- [About this exercise] The response must consist of the lines below from the one with "L-Aspartate + ATP" through the one with "13. Diaminopimelate decarboxylase, EC", exactly as they appear and with both ends kept.

*** Data provided Section Begins ***

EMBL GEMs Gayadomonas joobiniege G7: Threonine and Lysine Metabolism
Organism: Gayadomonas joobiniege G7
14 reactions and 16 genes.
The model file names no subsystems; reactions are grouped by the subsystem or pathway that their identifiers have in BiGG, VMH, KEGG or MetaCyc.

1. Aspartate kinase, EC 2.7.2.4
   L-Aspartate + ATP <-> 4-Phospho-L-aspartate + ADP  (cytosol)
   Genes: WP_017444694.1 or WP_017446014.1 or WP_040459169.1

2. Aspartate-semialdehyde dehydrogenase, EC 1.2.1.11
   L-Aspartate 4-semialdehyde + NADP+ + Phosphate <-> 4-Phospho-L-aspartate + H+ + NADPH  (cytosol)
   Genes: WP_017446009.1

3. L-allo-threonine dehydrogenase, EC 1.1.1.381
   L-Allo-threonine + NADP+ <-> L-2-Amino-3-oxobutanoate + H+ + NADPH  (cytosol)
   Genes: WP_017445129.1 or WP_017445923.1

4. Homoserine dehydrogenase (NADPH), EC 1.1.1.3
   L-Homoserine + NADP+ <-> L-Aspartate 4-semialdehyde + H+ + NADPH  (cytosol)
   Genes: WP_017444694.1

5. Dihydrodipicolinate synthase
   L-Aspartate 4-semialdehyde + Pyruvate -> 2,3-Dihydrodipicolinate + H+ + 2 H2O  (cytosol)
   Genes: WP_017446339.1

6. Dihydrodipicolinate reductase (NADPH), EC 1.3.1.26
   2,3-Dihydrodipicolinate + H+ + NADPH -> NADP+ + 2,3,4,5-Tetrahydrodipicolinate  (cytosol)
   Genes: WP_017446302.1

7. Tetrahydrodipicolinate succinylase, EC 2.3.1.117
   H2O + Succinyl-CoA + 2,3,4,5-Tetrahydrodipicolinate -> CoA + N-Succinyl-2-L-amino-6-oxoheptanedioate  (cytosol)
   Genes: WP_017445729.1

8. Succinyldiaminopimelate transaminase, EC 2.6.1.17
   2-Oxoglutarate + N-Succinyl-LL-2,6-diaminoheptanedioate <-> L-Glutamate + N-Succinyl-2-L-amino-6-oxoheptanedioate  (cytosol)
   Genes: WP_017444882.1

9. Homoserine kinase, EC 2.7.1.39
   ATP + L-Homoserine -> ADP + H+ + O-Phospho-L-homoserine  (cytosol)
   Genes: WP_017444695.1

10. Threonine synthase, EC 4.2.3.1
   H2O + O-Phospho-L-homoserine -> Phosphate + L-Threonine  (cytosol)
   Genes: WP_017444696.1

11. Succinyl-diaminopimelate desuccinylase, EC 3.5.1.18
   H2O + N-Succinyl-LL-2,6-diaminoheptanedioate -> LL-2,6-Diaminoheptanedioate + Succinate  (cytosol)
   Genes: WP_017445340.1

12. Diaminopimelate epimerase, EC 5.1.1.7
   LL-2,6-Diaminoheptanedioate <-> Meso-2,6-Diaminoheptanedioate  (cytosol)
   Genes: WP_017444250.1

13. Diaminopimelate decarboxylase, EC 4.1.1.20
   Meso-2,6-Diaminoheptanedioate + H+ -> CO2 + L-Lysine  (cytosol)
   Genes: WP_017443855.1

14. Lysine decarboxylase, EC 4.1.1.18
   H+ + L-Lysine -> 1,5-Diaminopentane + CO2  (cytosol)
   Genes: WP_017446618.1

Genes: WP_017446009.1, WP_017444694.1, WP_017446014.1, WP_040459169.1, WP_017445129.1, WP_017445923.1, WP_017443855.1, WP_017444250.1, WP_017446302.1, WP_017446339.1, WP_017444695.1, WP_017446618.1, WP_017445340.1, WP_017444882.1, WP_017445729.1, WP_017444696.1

*** Data provided Section Ends ***

- [Task response]
   L-Aspartate + ATP <-> 4-Phospho-L-aspartate + ADP  (cytosol)
   Genes: WP_017444694.1 or WP_017446014.1 or WP_040459169.1

2. Aspartate-semialdehyde dehydrogenase, EC 1.2.1.11
   L-Aspartate 4-semialdehyde + NADP+ + Phosphate <-> 4-Phospho-L-aspartate + H+ + NADPH  (cytosol)
   Genes: WP_017446009.1

3. L-allo-threonine dehydrogenase, EC 1.1.1.381
   L-Allo-threonine + NADP+ <-> L-2-Amino-3-oxobutanoate + H+ + NADPH  (cytosol)
   Genes: WP_017445129.1 or WP_017445923.1

4. Homoserine dehydrogenase (NADPH), EC 1.1.1.3
   L-Homoserine + NADP+ <-> L-Aspartate 4-semialdehyde + H+ + NADPH  (cytosol)
   Genes: WP_017444694.1

5. Dihydrodipicolinate synthase
   L-Aspartate 4-semialdehyde + Pyruvate -> 2,3-Dihydrodipicolinate + H+ + 2 H2O  (cytosol)
   Genes: WP_017446339.1

6. Dihydrodipicolinate reductase (NADPH), EC 1.3.1.26
   2,3-Dihydrodipicolinate + H+ + NADPH -> NADP+ + 2,3,4,5-Tetrahydrodipicolinate  (cytosol)
   Genes: WP_017446302.1

7. Tetrahydrodipicolinate succinylase, EC 2.3.1.117
   H2O + Succinyl-CoA + 2,3,4,5-Tetrahydrodipicolinate -> CoA + N-Succinyl-2-L-amino-6-oxoheptanedioate  (cytosol)
   Genes: WP_017445729.1

8. Succinyldiaminopimelate transaminase, EC 2.6.1.17
   2-Oxoglutarate + N-Succinyl-LL-2,6-diaminoheptanedioate <-> L-Glutamate + N-Succinyl-2-L-amino-6-oxoheptanedioate  (cytosol)
   Genes: WP_017444882.1

9. Homoserine kinase, EC 2.7.1.39
   ATP + L-Homoserine -> ADP + H+ + O-Phospho-L-homoserine  (cytosol)
   Genes: WP_017444695.1

10. Threonine synthase, EC 4.2.3.1
   H2O + O-Phospho-L-homoserine -> Phosphate + L-Threonine  (cytosol)
   Genes: WP_017444696.1

11. Succinyl-diaminopimelate desuccinylase, EC 3.5.1.18
   H2O + N-Succinyl-LL-2,6-diaminoheptanedioate -> LL-2,6-Diaminoheptanedioate + Succinate  (cytosol)
   Genes: WP_017445340.1

12. Diaminopimelate epimerase, EC 5.1.1.7
   LL-2,6-Diaminoheptanedioate <-> Meso-2,6-Diaminoheptanedioate  (cytosol)
   Genes: WP_017444250.1

13. Diaminopimelate decarboxylase, EC 4.1.1.20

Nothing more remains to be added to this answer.